Aurora corría a través de la neblinosa noche de noviembre. Jadeaba intentando inhalar más aire, pero no se permitía ninguna pausa. El barrio residencial parecía muerto a la una y media. En una ventana parpadeaba la luz azulosa de un televisor, Aurora pasó a un lado corriendo. No sabía qué rumbo tomar, todas las casas se veían iguales. La hierba estaba húmeda y resbalosa. Un parque de juegos infantiles abandonado hacía recordar días más largos y noches más cálidas. A pesar del frío, un hilo de sudor recorría la espalda de Aurora. El pánico que sentía le aguzaba todos los sentidos. Intentó advertir pasos. No oyó ninguno.
      El sendero llegaba hasta los terrenos de una escuela. Un tanto aparte había una construcción de cemento baja y alargada, cuyas ventanas estaban pintadas de varios colores. En este mundo infantil creyó hallarse a salvo. En la parte trasera del jardín de niños dio con una casita de madera para jugar. Se asomó cautelosamente y vio que el piso estaba seco. Se sentó y recargó la cabeza en la pared.
      El primer avión —era el f 27 proveniente de Colonia— despertó a Regina Flint a las 6:05 horas. Desde hacía algunas semanas la llegada de los vuelos al aeropuerto de Zúrich se efectuaba desde el sur. Desde entonces había aprendido a orientarse con el ruido de las máquinas al aproximarse. Cinco minutos después siguió el Airbus 343 procedente de Manila. Los primeros quince minutos dejó pasar el estruendo en el duermevela. Después del md 11 arribando de Johannesburgo a las 6:15 abrió los ojos. El Airbus 332 que llegaba de Bombay dio la señal de levantarse. Félix siguió durmiendo a su lado. Él llevaba más de un año oponiéndose a la nueva ruta de llegada de los vuelos. Había amenazado con mudarse de Gockhausen si esa desgracia no podía ser evitada. Si bien a Regina el ruido de los aviones le parecía igualmente molesto, lo que a ella le enfadaba era que la mayoría de las personas sólo se activaba cuando se trataba de su bienestar personal.
      Bajo la ducha intentó estructurar la semana de trabajo que se aproximaba. Como fiscal de distrito estaba llevando más de cien casos, y seguían en aumento.
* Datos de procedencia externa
Organism: Rattus norvegicus
Source: miEAA, miRWalk GO mature

microRNAs (1):
rno-miR-21-5p

microRNA set: GO0046875 ephrin receptor binding
iodoaminopotentidine
Homo sapiens, Probes & Drugs

Targets (7):
- ADRA1A (adrenoceptor alpha 1A): biochemical pActivity 5.59
- ADRA1B (adrenoceptor alpha 1B): biochemical pActivity 5.59
- ADRA1D (adrenoceptor alpha 1D): biochemical pActivity 5.59
- HRH2 (histamine receptor H2): antagonist; biochemical pActivity 8.36
- HTR2A (5-hydroxytryptamine receptor 2A): biochemical pActivity 6.06
- HTR2B (5-hydroxytryptamine receptor 2B): biochemical pActivity 6.06
- HTR2C (5-hydroxytryptamine receptor 2C): biochemical pActivity 6.06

A veces ya desde la noche del domingo la invadía la sensación de ser aplastada por tanta carga.
      En sus pensamientos repasó las dos audiencias que estaban en el programa de hoy. La primera cita estaba programada a las diez. La evidencia del caso estaba clara, el testigo había observado a detalle la entrega de la heroína. La segunda audiencia le deparaba a Regina más problemas. Un esposo veleidoso que había golpeado a su mujer en repetidas ocasiones negaba todas las acusaciones vehementemente. La vecina de la pareja afirmó de pronto que nunca había percibido ningún ruido proveniente de la casa. Regina sospechaba que el esposo violento estaba detrás del cambio de opinión.
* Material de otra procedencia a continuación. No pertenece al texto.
PMC2575803__F1
Homo sapiens, Harmonizome dataset PFOCR Pathway Figure Associations 2023

Most prominently involved biological pathways in OSCC (Pathway Figure Optical Character Recognition, )

Study: PMC2575803
Link: https://pfocr.wikipathways.org/figures/PMC2575803__F1.html
Set type: pathway

Genes (9):
CRAT, GP2, MTOR, PIAS1, PIM1, STAT1, STAT2, TIMP1, TYK2
Gene list: TG(20:3n6/18:3(9Z,12Z,15Z)/20:3n6)
Species: Homo sapiens
Database: Harmonizome dataset HMDB Metabolites of Enzymes
Link: http://www.hmdb.ca/metabolites/HMDB53929
Set type: metabolite
Association: protein-metabolite associations by manual literature curation
Measurement: association by literature curation

Genes (34):
APOA4, MOGAT2, CEL, PNPLA3, CETP, PLB1, LIPG, CPT1B, APOA1, CPT1A, MOGAT3, MGLL, CES1, PNLIPRP2, PNLIPRP1, APOE, LIPF, MOGAT1, APOC3, LPL, CD36, DGAT1, LIPA, LIPC, MTTP,
PNLIP, P4HB, LIPE, SLC27A1, DGAT2, PNPLA4, CPT2, APOA5, APOB
Disease: X-linked intellectual disability-psychosis-macroorchidism syndrome
Species: Rattus norvegicus
Database: Alliance of Genome Resources disease annotations
Description: A syndromic X-linked intellectual disability characterized by moderate intellectual deficit, manic-depressive psychosis, pyramidal signs and macroorchidism that has material basis in mutation in the MECP2 gene on chromosome Xq28.
Identifier: DOID:0060827
Synonyms: INTELLECTUAL DEVELOPMENTAL DISORDER, X-LINKED, SYNDROMIC 16; Lindsay-Burn syndrome; mental retardation with psychosis, pyramidal signs, and macroorchidism; MRX16; MRX79; MRXS13
Parent terms: is a syndromic X-linked intellectual disability; is a syndrome; is a psychotic disorder; is a Muscle Spasticity
Evidence codes: IEA electronic annotation

Associated genes (1):
- Mecp2 (methyl CpG binding protein 2): implicated via orthology, IEA based on MECP2 (Hsa)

      El primer Boeing de esa mañana, el b 744 procedente de Bangkok, exhortó a Regina a darse prisa. Por suerte, en las mañanas no necesitaba verse mucho al espejo. Algunas pasadas con el cepillo, una línea angosta en los ojos con el delineador, algo de polvo encima de las pecas, esparcidas como un leve montón de canela sobre la nariz y los pómulos, y ya podía enfrentarse al día. Mientras se deslizaba en sus botines, el aroma del café inundaba toda la casa. Al mismo tiempo, el Airbus que llegaba de Nairobi anunció el momento de marcharse. Regina tomó precipitadamente unos tragos de café negro —no alcanzaba el tiempo para leche—, y al hacerlo se quemó la lengua. Reprimió una maldición y salió de prisa.

—Buenos días, Regina —Antonella Mello la saludó apenas en el corredor de la Fiscalía de Distrito—, ¿disfrutaste la niebla?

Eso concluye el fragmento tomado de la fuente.